OLG Düsseldorf: Usenet-Provider haften nicht für Urheberrechtsverletzungen

Mit Urteil vom 15.01.2008 hat das OLG Düsseldorf (Az: I-20 U 95/07) entschieden, dass Usenet-Provider für Urheberrechtsverletzungen Ihrer Kunden nicht verantwortlich gemacht werden können. Mit dem im einstweiligen Verfügungsverfahren ergangenen Urteil wurde ein früheres Urteil des LG Düsseldorf vom 23.05.2007 (Az: 12 O 151/07) aufgehoben. Die Berufungsentscheidung des OLG Düsseldorf ist rechtskräftig; weitere Rechtsmittel gibt es im einstweiligen Verfügungsverfahren nicht.

Im Frühjahr 2007 hatte die ProMedia ermittelt, dass über einen Newsserver des Usenet-Providers United Newsserver die Aufnahme “Mitternacht” von “LaFee” aus dem sog. Usenet abgerufen werden konnte. Da die Aufnahme dort jedoch ohne Einwilligung der EMI veröffentlicht worden war, nahm die Kanzlei Rasch (Hamburg) im Auftrag der EMI den Provider United Newsserver auf Unterlassung in Anspruch. Dieser ließ die Abmahnung jedoch durch Rechtsanwalt Sascha Kremer, Mönchengladbach, zurückweisen.
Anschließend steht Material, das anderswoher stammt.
Sprtn, Spry4, Spryd3, Spryd4, Spsb2, Spsb3, Sptan1, Sptlc2, Sqle, Sqor, Srbd1, Srebf2, Srek1ip1, Srgap3, Srgn, Srp72, Srpk2, Srpra, Srrd, Srrm1, Srsf11, Srsf5, Ss18l1, Ssbp4, Ssh3,
Ssna1, Ssr2, Ssr4, St13, St3gal6, St6galnac4, St7l, Stab2, Stam2, Stambp, Stamos, Stap1, Stard10, Stard3nl, Stard5, Stat1, Stat2, Stau2, Stbd1, Steep1, Stk10, Stk26, Stk4, Stk40, Stn1,
Stoml2, Stox1, STRA13, Stradb, Strip2, Strn, Stub1, Stx11, Stx12, Stx17, Stx1a, Stx4a, Stx5a, Stx8, Stxbp2, Sugp1, Sugp2, Sugt1, Sult1c2, Sumf1, Supt20, Supt5, Supt6, Supv3l1, Surf1,
Surf2, Surf6, Susd1, Suv39h2, Sv2a, Svip, Swsap1, Syce2, Syf2, Syk, Syn1, Sync, Syne3, Syngr1, Synj1, Syt14, Syvn1, T2, Tacc1, Tacc3, Taf1, Taf1b, Taf2, Taf3, Taf5,
Taf5l, Taf7, Taf8, Tagap1, Taldo1, Tamalin, Taok3, Tap1, Tap2, Tapbpl, Tarbp2, Tars1, Tars3, Tasl, Tatdn2, Tbc1d1, Tbc1d13, Tbc1d15, Tbc1d16, Tbc1d22b, Tbc1d9b, Tbcb, Tbccd1, Tbce, Tbck,
Tbl2, Tbl3, Tbrg1, Tbrg3, Tbrg4, Tcea2, Tceal9, Tceanc, Tcf19, Tcf25, Tcn2, Tcp1, Tctn1, Tctn3, Tdrd5, Tdrd9, Tead3, Tecpr2, Tefm, Ten1, Tent4a, Tepsin, Terc, Terf1, Tert,
Tesk2, Tex2, Tex22, Tex9, Tfam, Tfb1m, Tfb2m, Tfdp1, Tfe3, Tfg, Tfip11, Tfpt, Tgds, Tgfbr1, Tgfbrap1, Tgm1, Tgm2, Tgoln1, Thada, Thap1, Thap12, Them4, Themis2, Thg1l, Thnsl1,
Thoc2, Thoc3, Thoc5, Thoc6, Thsd1, Thtpa, Tia1, Tial1, Ticam1, Tigar, Tigit, Timeless, Timm10, Timm10b, Timm17b, Timm22, Timm29, Timm44, Timm50, Timm9, Tirap, Tlcd5, Tle2, Tle3, Tle6,
Tlk2, Tlnrd1, Tlr3, Tlr5, Tm9sf4, Tma7, Tmbim4, Tmcc1, Tmcc2, Tmco1, Tmco4, Tmed1, Tmed3, Tmed4, Tmed5, Tmed7, Tmem101, Tmem106a, Tmem106c, Tmem107, Tmem109, Tmem116, Tmem120a, Tmem121, Tmem126a,
Tmem126b, Tmem127, Tmem128, Tmem134, Tmem141, Tmem147, Tmem14a, Tmem151b, Tmem158, Tmem160, Tmem161a, Tmem164, Tmem167, Tmem170b, Tmem179b, Tmem18, Tmem183a, Tmem184b, Tmem184c, Tmem185b, Tmem186, Tmem205, Tmem208, Tmem209, Tmem217,
Tmem218, Tmem220, Tmem221, Tmem229b, Tmem231, Tmem232, Tmem234, Tmem237, Tmem242, Tmem243, Tmem256, Tmem260, Tmem33, Tmem38b, Tmem39b, Tmem41b, Tmem42, Tmem43, Tmem44, Tmem52, Tmem53, Tmem62, Tmem63b, Tmem64, Tmem67,
Tmem69, Tmem70, Tmem71, Tmem9, Tmem94, Tmem9b, Tmt1a, Tmtc3, Tmub1, Tmub2, Tmx3, Tnfaip1, Tnfaip2, Tnfaip8l1, Tnfrsf10b, Tnfrsf12a, Tnfrsf13c, Tnfrsf18, Tnfrsf22, Tnfsf10, Tnfsf9, Tnip2, Tnk2, Tnpo3, Tnrc6a,
Tnrc6b, Tnrc6c, Toe1, Tom1, Tom1l1, Tomm34, Tomm40l, Tomm6, Tonsl, Top1mt, Top2b, Top3a, Topors, Tor1aip1, Tor1b, Lcp1, Tpcn1, Tpcn2, Tpd52l2, Tpgs2, Tpp1, Tpra1, Tprg1l, Tprkb, Tradd,
Traf5, Trafd1, Trak2, Tram2, Trappc1, Trappc10, Trappc11, Trappc2b, Trappc3, Trappc6a, Trappc8, Trdmt1, Treml2, Trex1, Triap1, Trib1, Trim11, Trim14, Trim21, Trim26, Trim30a, Trim32, Trim34a, Trim41, Trim56,
Trim7, Triobp, Trip12, Trip4, Trmt10b, Trmt10c, Trmt112, Trmt1l, Trmt2a, Trmt44, Trmt5, Trmt6, Trmt61a, Trnau1ap, Troap, Trp53bp1, Trp53cor1, Trp53inp1, Trp53rkb, Trpc1, Trpm4, Trrap, Trub2, Tsc2, Tsen34,
Tsku, Tsn, Tspan14, Tspan15, Tspan31, Tspan8, Tspyl2, Tspyl3, Tsr1, Tstd3, Ttk, Ttc12, Ttc13, Ttc17, Ttc19, Ttc27, Ttc38, Ttc39b, Ttc7, Ttll13, Ttll4, Ttll5, Ttll6, Ttll9, Ttpal,
Ttyh3, Tuba1a, Tubb2a, Tubb2b, Tubb3, Tubd1, Tube1, Tubgcp3, Tubgcp6, Tufm, Tug1, Tulp3, Tusc1, Tut1, Tvp23b, Twnk, Txlna, Txlnb, Txlng, Txn1, Txnrd2, Txnrd3, Tyk2, Tyw2, Tyw3,
Tzmp1, U05342, U2af2, U2surp, Uba6, Uba7, Ubac2, Ubald1, Ubap1, Ubap2, Ubash3a, Ubash3b, Ube2d-ps, Ube2d1, Ube2f, Ube2j1, Ube2q1, Ube2r2, Ube2s, Ube2t, Ube2v1, Ube3d, Ube4a, Ubfd1, Ubl7,
Ubn1, Ubn2, Ubqln2, Ubtd2, Ubxn1, Ubxn7, Ubxn8, Uchl5, Uckl1, Ufd1, Ufsp1, Ulk1, Umps, Unk, Upf2, Upf3a, Upp1, Uqcc1, Uqcc2, Uqcc5, Uqcr10, Uqcr11, Uqcrb, Uqcrfs1, Uqcrq,
Urm1, Uros, Usf1, Usf2, Uso1, Usp18, Usp27x, Usp28, Usp3, Usp34, Usp4, Usp40, Usp5, Usp53, Utp20, Utp25, Utp3, Utp6, Uvssa, Uxs1, Uxt, Vac14, Vamp4, Vamp8, Vangl2,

EMI beantragte daher vor dem LG Düsseldorf den Erlass einer einstweiligen Verfügung gegen United Newsserver, die vom LG Düsseldorf zunächst auch erlassen worden ist.

Mit Aufhebung des erstinstanzlichen Urteils und Abweisung des Verfügungsantrags hat das OLG Düsseldorf einen weiteren Beitrag zur Schaffung von Rechtssicherheit für Usenet-Provider beigetragen. Zuvor hatte bereits das LG München I (Urteil vom 19.04.2007 - 7 O 3950/07) in einem von Sony BMG angestrengten Verfahren die Musikindustrie in die Schranken verwiesen und einen Verfügungsantrag gegen United Newsserver zurückgewiesen. Das OLG München (Beschluss vom 16.08.2007 - 29 U 3340/07) hat die Abweisung des Verfügungsantrags zwischenzeitlich bestätigt; auch dieses Urteil ist rechtskräftig.
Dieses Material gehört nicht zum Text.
Organism: Homo sapiens
Source: Alliance of Genome Resources disease annotations
Evidence codes: IAGP association of genotype and phenotype

Associated genes (1):
- BOLA3 (bolA family member 3): implicated, IAGP

Disease: multiple mitochondrial dysfunctions syndrome 2
A multiple mitochondrial dysfunctions syndrome that is characterized by increased serum glycine and lactate, developmental regression in infancy, an encephalopathic disease course with seizures, spasticity, loss of head control, and abnormal movement, and has material basis in autosomal recessive inheritance of homozygous mutation in the bolA family member 3 gene on chromosome 2p13.
Identifier: DOID:0080134
Synonyms: BOLA3 deficiency; MMDS2; multiple mitochondrial dysfunctions syndrome 2 with hyperglycinemia
Parent terms: is a autosomal recessive disease; is a multiple mitochondrial dysfunctions syndrome; is a glycine encephalopathy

Erfreut über das Urteil aus Düsseldorf ist Heinz-Dieter Elbracht, Geschäftsführer der Elbracht Computer Netzwerk & Grafik Service GmbH, dem Betreiber von United Newsserver:

“Das Urteil ist ein Schritt in die richtige Richtung und bestätigt erneut, dass Usenet-Providing nichts anderes als die rechtlich neutrale Vermittlung des Zugangs zu Informationen ist. Das Usenet ist der Ort für den Austausch von Informationen aller Art geworden. Es sollte deshalb im Interesse aller Nutzer, Provider und Rechteinhaber sein, wenn nach Lösungen gesucht wird, wie die im Usenet - ebenso wie im Internet - unvermeidbaren Rechtsverletzungen durch gemeinsame Anstrengungen aller Beteiligten unterbunden werden.”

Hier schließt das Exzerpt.